> _INSTRUCTIONS FOR THE TASK_:
Starting with the line that contains "Source: Rummagene, which" and stopping after the line that contains "Column: 1746-6148-10-46.nxml--Component_1", return each line below exactly as written, with no others.

Stored data:
»»
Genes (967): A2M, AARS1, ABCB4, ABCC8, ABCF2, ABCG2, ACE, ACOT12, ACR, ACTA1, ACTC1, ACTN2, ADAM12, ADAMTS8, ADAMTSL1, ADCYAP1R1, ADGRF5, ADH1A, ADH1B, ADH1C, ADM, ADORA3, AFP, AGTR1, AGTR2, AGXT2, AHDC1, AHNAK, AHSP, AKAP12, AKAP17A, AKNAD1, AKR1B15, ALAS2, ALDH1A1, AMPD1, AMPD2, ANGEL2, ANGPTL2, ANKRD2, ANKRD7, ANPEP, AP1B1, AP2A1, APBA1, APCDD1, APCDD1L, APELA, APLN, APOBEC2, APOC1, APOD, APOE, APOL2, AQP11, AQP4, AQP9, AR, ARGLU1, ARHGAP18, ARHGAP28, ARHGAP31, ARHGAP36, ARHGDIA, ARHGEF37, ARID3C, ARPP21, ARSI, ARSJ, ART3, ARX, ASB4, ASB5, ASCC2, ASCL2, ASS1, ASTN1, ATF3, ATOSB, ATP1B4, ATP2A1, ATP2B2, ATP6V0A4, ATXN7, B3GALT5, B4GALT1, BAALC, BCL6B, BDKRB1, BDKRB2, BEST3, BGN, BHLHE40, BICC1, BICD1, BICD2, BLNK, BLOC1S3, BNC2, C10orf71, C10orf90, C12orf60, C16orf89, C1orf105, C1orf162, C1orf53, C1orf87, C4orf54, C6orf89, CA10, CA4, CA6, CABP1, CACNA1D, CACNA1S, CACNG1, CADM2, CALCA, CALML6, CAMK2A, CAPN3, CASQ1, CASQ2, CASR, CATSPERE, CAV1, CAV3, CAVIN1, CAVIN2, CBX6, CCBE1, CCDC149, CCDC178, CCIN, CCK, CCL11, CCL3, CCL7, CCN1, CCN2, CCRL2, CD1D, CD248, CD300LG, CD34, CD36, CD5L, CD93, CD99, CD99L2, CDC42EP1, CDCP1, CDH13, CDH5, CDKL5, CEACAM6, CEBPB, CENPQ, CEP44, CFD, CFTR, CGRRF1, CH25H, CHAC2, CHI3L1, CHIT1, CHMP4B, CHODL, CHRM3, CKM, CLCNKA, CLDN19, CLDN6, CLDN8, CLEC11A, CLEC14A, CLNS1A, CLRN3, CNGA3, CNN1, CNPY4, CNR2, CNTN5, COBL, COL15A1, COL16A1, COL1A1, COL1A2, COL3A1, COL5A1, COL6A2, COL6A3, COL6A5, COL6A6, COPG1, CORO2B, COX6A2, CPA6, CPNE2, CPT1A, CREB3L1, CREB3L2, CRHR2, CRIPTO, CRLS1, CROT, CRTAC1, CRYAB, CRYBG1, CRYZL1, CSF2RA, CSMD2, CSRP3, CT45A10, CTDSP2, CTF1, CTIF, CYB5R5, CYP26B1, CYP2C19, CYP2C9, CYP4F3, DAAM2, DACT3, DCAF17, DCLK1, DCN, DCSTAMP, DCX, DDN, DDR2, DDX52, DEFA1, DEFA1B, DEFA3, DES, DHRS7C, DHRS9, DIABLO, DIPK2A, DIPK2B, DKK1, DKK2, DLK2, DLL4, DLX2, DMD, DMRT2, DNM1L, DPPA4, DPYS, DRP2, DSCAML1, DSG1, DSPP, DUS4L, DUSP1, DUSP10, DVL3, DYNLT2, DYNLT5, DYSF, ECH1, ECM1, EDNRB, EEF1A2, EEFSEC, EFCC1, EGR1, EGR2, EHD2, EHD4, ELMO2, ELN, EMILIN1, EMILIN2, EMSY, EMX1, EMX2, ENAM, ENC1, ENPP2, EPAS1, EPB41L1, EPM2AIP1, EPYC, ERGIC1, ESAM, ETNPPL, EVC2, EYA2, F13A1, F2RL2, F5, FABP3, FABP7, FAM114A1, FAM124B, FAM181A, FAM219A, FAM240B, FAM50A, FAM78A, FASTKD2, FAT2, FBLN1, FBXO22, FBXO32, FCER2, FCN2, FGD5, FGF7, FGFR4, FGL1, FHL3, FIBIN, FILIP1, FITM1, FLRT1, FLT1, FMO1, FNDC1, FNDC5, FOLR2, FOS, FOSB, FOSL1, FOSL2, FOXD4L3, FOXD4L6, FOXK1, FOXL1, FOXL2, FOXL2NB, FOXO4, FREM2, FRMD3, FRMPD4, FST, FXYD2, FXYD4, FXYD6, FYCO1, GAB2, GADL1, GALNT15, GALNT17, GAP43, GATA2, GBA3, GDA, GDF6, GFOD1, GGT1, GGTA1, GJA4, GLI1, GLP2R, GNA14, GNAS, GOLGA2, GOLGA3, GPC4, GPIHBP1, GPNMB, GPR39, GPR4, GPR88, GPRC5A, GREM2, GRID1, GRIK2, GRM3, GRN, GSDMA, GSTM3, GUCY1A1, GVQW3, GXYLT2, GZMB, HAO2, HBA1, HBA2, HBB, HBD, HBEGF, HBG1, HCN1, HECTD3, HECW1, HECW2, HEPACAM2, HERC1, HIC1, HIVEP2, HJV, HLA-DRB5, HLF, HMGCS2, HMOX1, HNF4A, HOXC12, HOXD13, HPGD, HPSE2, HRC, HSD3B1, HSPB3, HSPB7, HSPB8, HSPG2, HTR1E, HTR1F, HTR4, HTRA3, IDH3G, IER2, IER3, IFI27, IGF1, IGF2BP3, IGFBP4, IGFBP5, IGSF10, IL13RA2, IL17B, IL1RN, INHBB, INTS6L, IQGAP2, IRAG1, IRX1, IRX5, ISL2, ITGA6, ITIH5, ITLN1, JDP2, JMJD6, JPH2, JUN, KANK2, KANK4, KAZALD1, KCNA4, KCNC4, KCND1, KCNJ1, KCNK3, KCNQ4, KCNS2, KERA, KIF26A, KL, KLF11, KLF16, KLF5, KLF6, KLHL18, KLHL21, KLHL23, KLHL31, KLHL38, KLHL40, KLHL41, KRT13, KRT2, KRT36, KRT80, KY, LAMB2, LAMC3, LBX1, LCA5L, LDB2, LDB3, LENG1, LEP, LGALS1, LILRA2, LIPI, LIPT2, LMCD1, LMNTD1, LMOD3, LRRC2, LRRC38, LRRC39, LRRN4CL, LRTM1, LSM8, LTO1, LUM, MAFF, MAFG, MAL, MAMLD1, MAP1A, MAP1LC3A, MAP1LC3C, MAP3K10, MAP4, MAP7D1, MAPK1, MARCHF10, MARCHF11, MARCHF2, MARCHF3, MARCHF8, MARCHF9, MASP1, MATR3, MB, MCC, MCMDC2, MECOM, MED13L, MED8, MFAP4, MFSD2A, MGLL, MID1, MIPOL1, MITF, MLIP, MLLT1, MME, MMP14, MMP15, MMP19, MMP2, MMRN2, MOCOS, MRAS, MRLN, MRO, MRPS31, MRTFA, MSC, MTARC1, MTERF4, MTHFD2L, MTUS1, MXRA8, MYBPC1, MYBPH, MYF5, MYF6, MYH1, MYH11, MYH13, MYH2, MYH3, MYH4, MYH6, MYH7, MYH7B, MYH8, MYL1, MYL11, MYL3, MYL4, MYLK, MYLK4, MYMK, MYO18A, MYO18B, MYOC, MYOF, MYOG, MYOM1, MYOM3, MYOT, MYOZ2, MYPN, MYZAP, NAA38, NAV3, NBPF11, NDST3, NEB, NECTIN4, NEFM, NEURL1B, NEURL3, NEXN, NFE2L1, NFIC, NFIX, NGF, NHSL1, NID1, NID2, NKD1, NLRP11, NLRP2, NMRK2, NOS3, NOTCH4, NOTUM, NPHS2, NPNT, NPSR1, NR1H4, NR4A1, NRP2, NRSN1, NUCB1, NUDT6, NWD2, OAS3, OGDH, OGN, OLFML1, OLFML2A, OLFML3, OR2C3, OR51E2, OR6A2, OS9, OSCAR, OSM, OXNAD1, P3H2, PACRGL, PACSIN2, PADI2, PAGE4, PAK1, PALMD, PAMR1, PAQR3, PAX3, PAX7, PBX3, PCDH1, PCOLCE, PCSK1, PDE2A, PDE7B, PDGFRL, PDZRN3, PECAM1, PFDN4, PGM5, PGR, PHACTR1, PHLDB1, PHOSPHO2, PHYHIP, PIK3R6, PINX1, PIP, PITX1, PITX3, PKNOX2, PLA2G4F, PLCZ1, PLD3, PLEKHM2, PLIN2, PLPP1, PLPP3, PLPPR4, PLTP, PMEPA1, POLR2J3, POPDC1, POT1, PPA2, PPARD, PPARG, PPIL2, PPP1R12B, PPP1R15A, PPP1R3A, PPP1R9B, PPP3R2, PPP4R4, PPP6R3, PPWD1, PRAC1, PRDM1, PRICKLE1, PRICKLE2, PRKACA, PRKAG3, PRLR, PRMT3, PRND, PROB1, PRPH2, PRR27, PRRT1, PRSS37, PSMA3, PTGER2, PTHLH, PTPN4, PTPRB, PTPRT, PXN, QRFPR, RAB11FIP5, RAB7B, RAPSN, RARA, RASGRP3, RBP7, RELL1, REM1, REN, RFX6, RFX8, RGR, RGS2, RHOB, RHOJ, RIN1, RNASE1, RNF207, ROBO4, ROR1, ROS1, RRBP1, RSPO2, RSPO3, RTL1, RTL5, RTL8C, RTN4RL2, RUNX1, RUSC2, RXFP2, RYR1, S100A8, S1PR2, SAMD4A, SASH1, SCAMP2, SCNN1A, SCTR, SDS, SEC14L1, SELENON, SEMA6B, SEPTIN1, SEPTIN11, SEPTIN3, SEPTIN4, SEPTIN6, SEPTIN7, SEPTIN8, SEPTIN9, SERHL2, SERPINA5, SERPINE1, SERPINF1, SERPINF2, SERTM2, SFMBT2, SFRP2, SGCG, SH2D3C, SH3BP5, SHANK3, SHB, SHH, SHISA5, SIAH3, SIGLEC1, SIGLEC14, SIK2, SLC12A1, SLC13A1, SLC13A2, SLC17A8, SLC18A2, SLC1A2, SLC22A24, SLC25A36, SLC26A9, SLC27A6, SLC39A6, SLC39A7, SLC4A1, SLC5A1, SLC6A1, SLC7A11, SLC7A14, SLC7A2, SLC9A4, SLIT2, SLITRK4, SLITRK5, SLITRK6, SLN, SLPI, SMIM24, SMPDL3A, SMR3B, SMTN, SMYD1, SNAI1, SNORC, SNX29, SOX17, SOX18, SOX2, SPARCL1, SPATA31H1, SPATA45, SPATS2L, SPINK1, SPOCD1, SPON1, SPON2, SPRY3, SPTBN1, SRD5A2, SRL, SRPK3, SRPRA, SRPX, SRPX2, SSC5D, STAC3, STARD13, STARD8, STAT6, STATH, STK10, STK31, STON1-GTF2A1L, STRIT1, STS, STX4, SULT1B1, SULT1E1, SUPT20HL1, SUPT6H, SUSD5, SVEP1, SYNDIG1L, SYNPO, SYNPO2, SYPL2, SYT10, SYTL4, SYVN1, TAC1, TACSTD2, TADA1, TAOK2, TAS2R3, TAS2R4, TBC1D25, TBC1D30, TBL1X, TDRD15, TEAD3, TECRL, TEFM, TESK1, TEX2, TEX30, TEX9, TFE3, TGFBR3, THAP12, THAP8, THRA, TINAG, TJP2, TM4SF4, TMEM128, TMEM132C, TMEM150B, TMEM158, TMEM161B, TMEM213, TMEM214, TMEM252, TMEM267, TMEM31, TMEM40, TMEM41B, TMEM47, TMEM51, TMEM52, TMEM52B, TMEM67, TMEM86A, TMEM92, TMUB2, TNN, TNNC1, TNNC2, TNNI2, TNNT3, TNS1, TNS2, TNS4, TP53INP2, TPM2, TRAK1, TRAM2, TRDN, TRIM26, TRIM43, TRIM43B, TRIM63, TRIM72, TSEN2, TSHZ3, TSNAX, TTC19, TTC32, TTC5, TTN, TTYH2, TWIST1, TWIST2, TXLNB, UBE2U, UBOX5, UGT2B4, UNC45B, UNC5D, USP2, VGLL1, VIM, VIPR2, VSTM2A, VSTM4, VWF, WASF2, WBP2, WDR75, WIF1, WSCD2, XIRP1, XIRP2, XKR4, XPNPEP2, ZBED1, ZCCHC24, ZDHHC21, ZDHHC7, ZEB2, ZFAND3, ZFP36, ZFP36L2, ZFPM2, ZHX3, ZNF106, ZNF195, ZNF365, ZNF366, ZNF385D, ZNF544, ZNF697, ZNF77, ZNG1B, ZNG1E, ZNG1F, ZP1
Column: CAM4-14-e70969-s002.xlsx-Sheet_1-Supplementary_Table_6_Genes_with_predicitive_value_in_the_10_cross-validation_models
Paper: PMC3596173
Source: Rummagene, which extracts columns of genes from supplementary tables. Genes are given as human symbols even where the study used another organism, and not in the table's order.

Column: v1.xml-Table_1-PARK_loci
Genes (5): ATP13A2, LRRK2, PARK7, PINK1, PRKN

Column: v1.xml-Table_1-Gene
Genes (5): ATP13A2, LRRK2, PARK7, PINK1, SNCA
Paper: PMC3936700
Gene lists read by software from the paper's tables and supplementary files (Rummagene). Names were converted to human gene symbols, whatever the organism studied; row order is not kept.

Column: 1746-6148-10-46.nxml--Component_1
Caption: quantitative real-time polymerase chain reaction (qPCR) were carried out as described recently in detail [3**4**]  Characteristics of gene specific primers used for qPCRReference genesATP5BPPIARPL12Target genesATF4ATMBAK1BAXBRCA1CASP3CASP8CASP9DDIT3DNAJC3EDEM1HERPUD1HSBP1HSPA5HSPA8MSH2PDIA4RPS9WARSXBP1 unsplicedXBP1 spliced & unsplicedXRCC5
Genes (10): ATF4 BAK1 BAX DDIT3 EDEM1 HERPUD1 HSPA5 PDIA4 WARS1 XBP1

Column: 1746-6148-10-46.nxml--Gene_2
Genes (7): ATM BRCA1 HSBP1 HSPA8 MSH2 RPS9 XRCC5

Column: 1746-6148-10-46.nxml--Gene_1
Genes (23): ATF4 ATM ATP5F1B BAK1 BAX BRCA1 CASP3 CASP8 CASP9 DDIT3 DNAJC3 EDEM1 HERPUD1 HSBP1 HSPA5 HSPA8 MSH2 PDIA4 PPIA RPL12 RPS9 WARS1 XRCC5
««
> _WRITTEN REPLY_:
Source: Rummagene, which extracts columns of genes from supplementary tables. Genes are given as human symbols even where the study used another organism, and not in the table's order.

Column: v1.xml-Table_1-PARK_loci
Genes (5): ATP13A2, LRRK2, PARK7, PINK1, PRKN

Column: v1.xml-Table_1-Gene
Genes (5): ATP13A2, LRRK2, PARK7, PINK1, SNCA
Paper: PMC3936700
Gene lists read by software from the paper's tables and supplementary files (Rummagene). Names were converted to human gene symbols, whatever the organism studied; row order is not kept.

Column: 1746-6148-10-46.nxml--Component_1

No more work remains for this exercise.